WisdomTree Minds on the Markets
Minds on the Markets
Minds on the Markets
Archive: July 31, 2023
Summertime, and the Living Is Easy
In this post-July FOMC meeting world, the first set of meaningful data probably put a smile on the policy maker’s face. Indeed, Q2 real GDP rose a better-than-expected +2.4%, while the Fed’s preferred inflation measure, June core PCE, fell to +4.1% on an annualized basis, also better than consensus forecasts.
While a continued cooling in inflation and a reasonably solid economic growth setting would appear to be two ideal outcomes for Powell & Co. and certainly welcome developments, we would continue to urge some caution. As the Fed Chairman made abundantly clear at last week’s presser, the Fed is not going to make future policy decisions based upon one month’s set of data. If we could use one word to describe what the policy maker is looking at, it is the “totality” of incoming economic releases that is the focus. In fact, this theme really is the key behind a data-dependent approach to monetary policy.

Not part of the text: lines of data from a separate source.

RNA degradation - Rheinheimera sp. F8
KEGG pathway rhei03018
Organism: Rheinheimera sp. F8 (Prokaryotes > Bacteria > other Gammaproteobacteria > Rheinheimera)
Class: Genetic Information Processing > Folding, sorting and degradation

## Genes
  ATY27_04825: RNA pyrophosphohydrolase [K08311; EC 3.6.1.-]
  ATY27_12120: RNA pyrophosphohydrolase [K08311; EC 3.6.1.-]
  ATY27_14150: ribonuclease [K08300; EC 3.1.26.12]
  eno (ATY27_15955): enolase [K01689; EC 4.2.1.11]
  ATY27_10590: polyribonucleotide nucleotidyltransferase [K00962; EC 2.7.7.8]
  ATY27_19065: polyribonucleotide nucleotidyltransferase [K00962; EC 2.7.7.8]
  ATY27_09970: ATP-dependent RNA helicase RhlE [K11927; EC 5.6.2.7]
  ATY27_00225: ATP-dependent RNA helicase RhlE [K11927; EC 5.6.2.7]
  ATY27_09820: exoribonuclease R [K12573; EC 3.1.13.1]
  ATY27_02215: RNA helicase [K05592; EC 5.6.2.7]
  ATY27_14725: ATP-dependent 6-phosphofructokinase [K00850; EC 2.7.1.11]
  dnaK (ATY27_10455): molecular chaperone DnaK [K04043]
  dnaK (ATY27_19200): molecular chaperone DnaK [K04043]
  groEL (ATY27_09670): molecular chaperone GroEL [K04077; EC 5.6.1.7]
  ATY27_09780: RNA-binding protein hfq [K03666]
  ATY27_09415: polyphosphate kinase [K00937; EC 2.7.4.1]
  pcnB (ATY27_16415): poly(A) polymerase I [K00970; EC 2.7.7.19]
Chlorocyclohexane and chlorobenzene degradation in Staphylococcus aureus LAC
Subsystem of 867914.5 (emmamglass/PATHGENN), a genome-scale metabolic model of Staphylococcus aureus LAC. It holds 3 reactions and 6 genes.
The model file names no subsystems; reactions are grouped by the subsystem or pathway that their identifiers have in BiGG, VMH, KEGG or MetaCyc.

1. rxn03706 (rxn03706_c), EC 1.13.11.2
   4-Chlorocatechol + O2 => 5-Chloro-2-hydroxymuconic semialdehyde + H+  (cytosol)
   Genes: sac:SACOL1207 or sac:SACOL2533

2. 26DICHDIOX-RXN (rxn17743_c), EC 1.13.11.-
   2,6-Dichlorohydroquinone + H2O + O2 <=> 2-Chloromaleylacetate + 2 H+ + Cl-  (cytosol)
   Genes: sjp:SJA_C2-04850

3. Chloroacetic acid halidohydrolase (rxn03599_c), EC 3.8.1.2, 3.8.1.3
   H2O + Chloroacetic acid <=> H+ + Cl- + Glycolate  (cytosol)
   Genes: mpz:Marpi_2116 or pya:PYCH_18700 or lfu:HR49_09695

Genes: sac:SACOL1207, sac:SACOL2533, sjp:SJA_C2-04850, mpz:Marpi_2116, pya:PYCH_18700, lfu:HR49_09695
One subsystem of Mus musculus (SchroederLabWSU/ecMMU1868-TPS), a genome-scale metabolic model of Mus musculus: 16 reactions and 2 genes.

- 25-Hydroxyvitamin D2 [mitochondrion] + H+ [mitochondrion] + NADPH [mitochondrion] + Oxygen [mitochondrion] + 7.89753 prot_Q3TP55 [cytoplasm] → 24R,25-Dihyoxyvitamin D2 [mitochondrion] + H2O [mitochondrion] + NADP+ [mitochondrion]. 24R-Vitamin D-25-hydroxylase (D2), encoded by Cyp24a1.
- 24R,25-Dihyoxyvitamin D2 [mitochondrion] + H+ [mitochondrion] + NADPH [mitochondrion] + Oxygen [mitochondrion] + 0.915963 prot_standard [cytoplasm] → 1-Alpha,24R,25-Trihydroxyvitamin D2 [mitochondrion] + H2O [mitochondrion] + NADP+ [mitochondrion]. 1-alpha-Vitamin D-24,25-hydroxylase (D2), no gene assigned.
- Calcidiol [mitochondrion] + H+ [mitochondrion] + NADPH [mitochondrion] + Oxygen [mitochondrion] + 7.89753 prot_Q3TP55 [cytoplasm] → (24R)-24,25-Dihydroxycalciol [mitochondrion] + H2O [mitochondrion] + NADP+ [mitochondrion]. 24R-Vitamin D-25-hydroxylase (D3) (EC 1.14.13.126), encoded by Cyp24a1.
- 25-Hydroxyvitamin D2 [mitochondrion] + H+ [mitochondrion] + NADPH [mitochondrion] + Oxygen [mitochondrion] + 19.0464 prot_O35084 [cytoplasm] → 1-Alpha,25-Dihydroxyvitamin D2 [mitochondrion] + H2O [mitochondrion] + NADP+ [mitochondrion]. 1-alpha-Vitamin D-25-hydroxylase (D2), encoded by Cyp27b1.
- 1-Alpha,25-Dihydroxyvitamin D2 [mitochondrion] + H+ [mitochondrion] + NADPH [mitochondrion] + Oxygen [mitochondrion] + 0.915963 prot_standard [cytoplasm] → 1-Alpha,24R,25-Trihydroxyvitamin D2 [mitochondrion] + H2O [mitochondrion] + NADP+ [mitochondrion]. 1-alpha,24R,25-Vitamin D-hydroxylase (D2), no gene assigned.
- Calcidiol [mitochondrion] + H+ [mitochondrion] + NADPH [mitochondrion] + Oxygen [mitochondrion] + 16.9761 prot_O35084 [cytoplasm] → Calcitriol [mitochondrion] + H2O [mitochondrion] + NADP+ [mitochondrion]. 1-alpha-Vitamin D-25-hydroxylase (D3), encoded by Cyp27b1.
- Calcidiol + H+ + NADPH + Oxygen + 16.9761 prot_O35084 → Calcitriol + H2O + NADP+ in the cytoplasm. 1-alpha hydroxylation of 25-hydroxy vitamin D, encoded by Cyp27b1.
- H+ + NADPH + Oxygen + 0.915963 prot_standard + Calciol → Calcidiol + H2O + NADP+ in the cytoplasm. Vitamin D3 25-hydroxylase (EC 1.14.13.159), no gene assigned.
- Calcidiol + H+ + NADPH + Oxygen + 0.915963 prot_standard → (24R)-24,25-Dihydroxycalciol + H2O + NADP+ in the cytoplasm. RE2240 (EC 1.14.13.126), no gene assigned.
- Cholesta-5,7-Dien-3Beta-Ol + 0.915963 prot_standard → Calciol in the cytoplasm. HMR 2114, no gene assigned.
- 0.915963 prot_standard + Calciol → Previtamin D3 in the cytoplasm. Vitamin D3 formation (reversible), no gene assigned.
- Previtamin D3 + 0.915963 prot_standard → Cholesta-5,7-Dien-3Beta-Ol in the cytoplasm. Previtamin D3 formation (reversible), no gene assigned.
- Cholesta-5,7-Dien-3Beta-Ol + 0.915963 prot_standard → Previtamin D3 in the cytoplasm. Previtamin D3 formation, no gene assigned.
- Previtamin D3 + 0.915963 prot_standard → Tachysterol 3 in the cytoplasm. Tachysterol 3 formation, no gene assigned.
- 0.915963 prot_standard + Tachysterol 3 → Previtamin D3 in the cytoplasm. Tachysterol 3 formation (reversible), no gene assigned.
- Previtamin D3 + 0.915963 prot_standard → Calciol in the cytoplasm. Vitamin D3 formation, no gene assigned.

Subsystem: Vitamin D metabolism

That being said, let’s take a look at the GDP statistics and go under the hood a bit. While we have written about the resilient consumer lately, there was a noticeable drop-off in household spending in Q2. Specifically, PCE posted a more modest gain of +1.6% last quarter, a rather sizeable deceleration from the +4.2% increase in Q1. Is this the beginning of a consumer that will become more cautious going forward? Given the solid labor market setting and higher interest income potential we discussed a couple of weeks ago, we think the consumer can remain a supporting force for the overall economy, but perhaps not to the same degree that was witnessed in the first quarter. In addition, let’s keep our eye on three other cylinders of the GDP engine: private domestic investment, inventories and net exports. Those three components carry the potential to tip the scales one way or the other going forward. Interestingly, government outlays may remain in the plus column, no doubt the by-product of running trillion-dollar deficits.
What about the inflation side of the equation? The aforementioned increase in core PCE represented the slowest pace for this gauge since September 2021 and compares to the high watermark of +5.4% that was registered in February 2022. Up until this decline of -0.5 pp in the June reading, the improvement in core PCE had been rather grudgingly slow. To provide perspective, the year-over-year rate for core PCE had come in between +4.6% and +4.8% for the last seven months in a row. From a component perspective, goods inflation posted its third contraction in the last four months. On the service side of the ledger, prices rose +0.3%, or half the amount of increase that was being printed in the December/January period. However, service inflation has been sort of stuck at this level since March.
Back to the totality concept. Another key aspect for future policy decisions will be the labor markets, and in that regard, the setting continues to remain more on the solid side. The latest weekly jobless claims data showed an unexpected drop to 221,000, the lowest level since February.
The bottom line is that it looks like the U.S. Treasury market is finally getting the message. The widely anticipated recession, which may still be forthcoming, is not on our doorstep yet, and inflation, while cooling, is still double the Fed’s 2% threshold.